» **TASK BRIEF**
Using the records below, give again exactly the lines from the line that contains "TRAP1 mRNA (PMID 37236586)" through the line that contains "TRIM23 mRNA (PMID 37236586)", both ends included, and only those.

== DATA SUPPLIED ==

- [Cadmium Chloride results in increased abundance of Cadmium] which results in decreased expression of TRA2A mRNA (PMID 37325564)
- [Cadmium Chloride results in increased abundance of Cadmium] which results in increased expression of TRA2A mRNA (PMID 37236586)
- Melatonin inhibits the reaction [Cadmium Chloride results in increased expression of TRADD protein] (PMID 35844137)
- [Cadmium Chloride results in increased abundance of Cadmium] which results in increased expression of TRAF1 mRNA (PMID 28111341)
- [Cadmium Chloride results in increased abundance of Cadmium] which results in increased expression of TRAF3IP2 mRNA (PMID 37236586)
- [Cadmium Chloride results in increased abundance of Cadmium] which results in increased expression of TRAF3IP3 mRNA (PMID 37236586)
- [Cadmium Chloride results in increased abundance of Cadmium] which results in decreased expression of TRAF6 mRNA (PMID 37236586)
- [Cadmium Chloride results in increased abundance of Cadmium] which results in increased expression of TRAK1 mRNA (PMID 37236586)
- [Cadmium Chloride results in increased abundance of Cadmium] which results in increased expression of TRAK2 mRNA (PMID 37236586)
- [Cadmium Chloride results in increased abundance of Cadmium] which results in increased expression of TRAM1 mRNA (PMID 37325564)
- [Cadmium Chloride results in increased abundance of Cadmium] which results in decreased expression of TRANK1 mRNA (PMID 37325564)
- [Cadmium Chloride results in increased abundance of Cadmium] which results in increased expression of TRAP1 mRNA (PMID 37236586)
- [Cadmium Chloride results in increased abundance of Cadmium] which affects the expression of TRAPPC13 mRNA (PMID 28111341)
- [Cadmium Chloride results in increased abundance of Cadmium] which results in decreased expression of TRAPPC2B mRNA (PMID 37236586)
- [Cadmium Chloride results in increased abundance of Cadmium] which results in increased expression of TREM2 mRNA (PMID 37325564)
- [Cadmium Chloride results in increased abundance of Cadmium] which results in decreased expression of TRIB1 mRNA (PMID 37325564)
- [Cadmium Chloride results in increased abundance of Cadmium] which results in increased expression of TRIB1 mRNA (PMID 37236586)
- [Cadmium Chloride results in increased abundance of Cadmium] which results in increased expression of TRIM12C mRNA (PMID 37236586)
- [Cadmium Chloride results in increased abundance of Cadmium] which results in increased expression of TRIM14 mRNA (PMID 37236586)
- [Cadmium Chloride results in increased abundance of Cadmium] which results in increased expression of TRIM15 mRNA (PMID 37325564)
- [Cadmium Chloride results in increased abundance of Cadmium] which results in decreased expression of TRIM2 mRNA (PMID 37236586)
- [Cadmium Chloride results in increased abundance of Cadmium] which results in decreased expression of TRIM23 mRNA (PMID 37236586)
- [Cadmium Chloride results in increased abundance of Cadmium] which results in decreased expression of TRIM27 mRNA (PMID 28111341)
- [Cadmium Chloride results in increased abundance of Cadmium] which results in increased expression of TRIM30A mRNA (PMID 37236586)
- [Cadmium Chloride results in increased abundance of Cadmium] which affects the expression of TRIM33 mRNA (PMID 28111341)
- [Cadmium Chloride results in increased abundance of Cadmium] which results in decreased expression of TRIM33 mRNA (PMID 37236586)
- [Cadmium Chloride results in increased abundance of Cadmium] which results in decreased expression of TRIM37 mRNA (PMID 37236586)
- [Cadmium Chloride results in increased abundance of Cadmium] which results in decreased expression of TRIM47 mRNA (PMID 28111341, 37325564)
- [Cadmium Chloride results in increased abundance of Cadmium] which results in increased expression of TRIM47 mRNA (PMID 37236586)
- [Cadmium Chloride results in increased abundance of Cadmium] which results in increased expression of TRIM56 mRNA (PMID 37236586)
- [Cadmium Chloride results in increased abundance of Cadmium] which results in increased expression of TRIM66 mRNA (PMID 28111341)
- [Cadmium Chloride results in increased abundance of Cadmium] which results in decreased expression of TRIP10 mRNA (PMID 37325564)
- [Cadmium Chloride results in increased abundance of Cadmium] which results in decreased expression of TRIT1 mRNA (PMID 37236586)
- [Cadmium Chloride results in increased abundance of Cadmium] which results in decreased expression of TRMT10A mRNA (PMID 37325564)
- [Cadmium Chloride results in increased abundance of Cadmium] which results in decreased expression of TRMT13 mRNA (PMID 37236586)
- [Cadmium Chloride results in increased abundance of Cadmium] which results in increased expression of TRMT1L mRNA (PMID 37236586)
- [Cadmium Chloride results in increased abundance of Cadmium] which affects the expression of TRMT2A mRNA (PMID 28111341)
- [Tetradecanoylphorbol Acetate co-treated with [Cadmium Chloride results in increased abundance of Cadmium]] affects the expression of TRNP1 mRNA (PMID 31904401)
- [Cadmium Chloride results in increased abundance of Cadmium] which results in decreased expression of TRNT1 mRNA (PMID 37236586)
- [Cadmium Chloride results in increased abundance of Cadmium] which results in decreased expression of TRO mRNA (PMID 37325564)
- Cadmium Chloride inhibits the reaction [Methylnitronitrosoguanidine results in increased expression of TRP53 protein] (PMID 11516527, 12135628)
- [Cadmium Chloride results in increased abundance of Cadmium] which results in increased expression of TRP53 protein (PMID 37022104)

===
== DATA SUPPLIED ==

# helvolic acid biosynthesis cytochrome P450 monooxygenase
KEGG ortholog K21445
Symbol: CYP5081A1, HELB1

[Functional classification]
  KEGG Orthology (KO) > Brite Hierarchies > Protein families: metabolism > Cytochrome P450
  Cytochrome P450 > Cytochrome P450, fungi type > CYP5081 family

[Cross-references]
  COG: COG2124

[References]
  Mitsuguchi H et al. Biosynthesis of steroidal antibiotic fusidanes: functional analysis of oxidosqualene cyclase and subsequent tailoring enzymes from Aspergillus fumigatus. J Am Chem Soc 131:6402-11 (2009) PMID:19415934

===
== DATA SUPPLIED ==

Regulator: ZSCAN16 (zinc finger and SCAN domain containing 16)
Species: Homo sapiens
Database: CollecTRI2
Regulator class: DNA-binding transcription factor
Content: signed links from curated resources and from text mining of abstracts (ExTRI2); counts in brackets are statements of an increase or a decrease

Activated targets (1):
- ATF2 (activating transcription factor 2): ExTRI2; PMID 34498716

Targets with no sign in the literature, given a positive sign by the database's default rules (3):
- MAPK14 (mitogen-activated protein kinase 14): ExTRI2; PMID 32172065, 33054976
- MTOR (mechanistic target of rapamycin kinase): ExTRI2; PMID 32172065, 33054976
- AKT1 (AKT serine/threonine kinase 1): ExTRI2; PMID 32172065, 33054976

===

» **RESPONSE TO THIS TASK**
- [Cadmium Chloride results in increased abundance of Cadmium] which results in increased expression of TRAP1 mRNA (PMID 37236586)
- [Cadmium Chloride results in increased abundance of Cadmium] which affects the expression of TRAPPC13 mRNA (PMID 28111341)
- [Cadmium Chloride results in increased abundance of Cadmium] which results in decreased expression of TRAPPC2B mRNA (PMID 37236586)
- [Cadmium Chloride results in increased abundance of Cadmium] which results in increased expression of TREM2 mRNA (PMID 37325564)
- [Cadmium Chloride results in increased abundance of Cadmium] which results in decreased expression of TRIB1 mRNA (PMID 37325564)
- [Cadmium Chloride results in increased abundance of Cadmium] which results in increased expression of TRIB1 mRNA (PMID 37236586)
- [Cadmium Chloride results in increased abundance of Cadmium] which results in increased expression of TRIM12C mRNA (PMID 37236586)
- [Cadmium Chloride results in increased abundance of Cadmium] which results in increased expression of TRIM14 mRNA (PMID 37236586)
- [Cadmium Chloride results in increased abundance of Cadmium] which results in increased expression of TRIM15 mRNA (PMID 37325564)
- [Cadmium Chloride results in increased abundance of Cadmium] which results in decreased expression of TRIM2 mRNA (PMID 37236586)
- [Cadmium Chloride results in increased abundance of Cadmium] which results in decreased expression of TRIM23 mRNA (PMID 37236586)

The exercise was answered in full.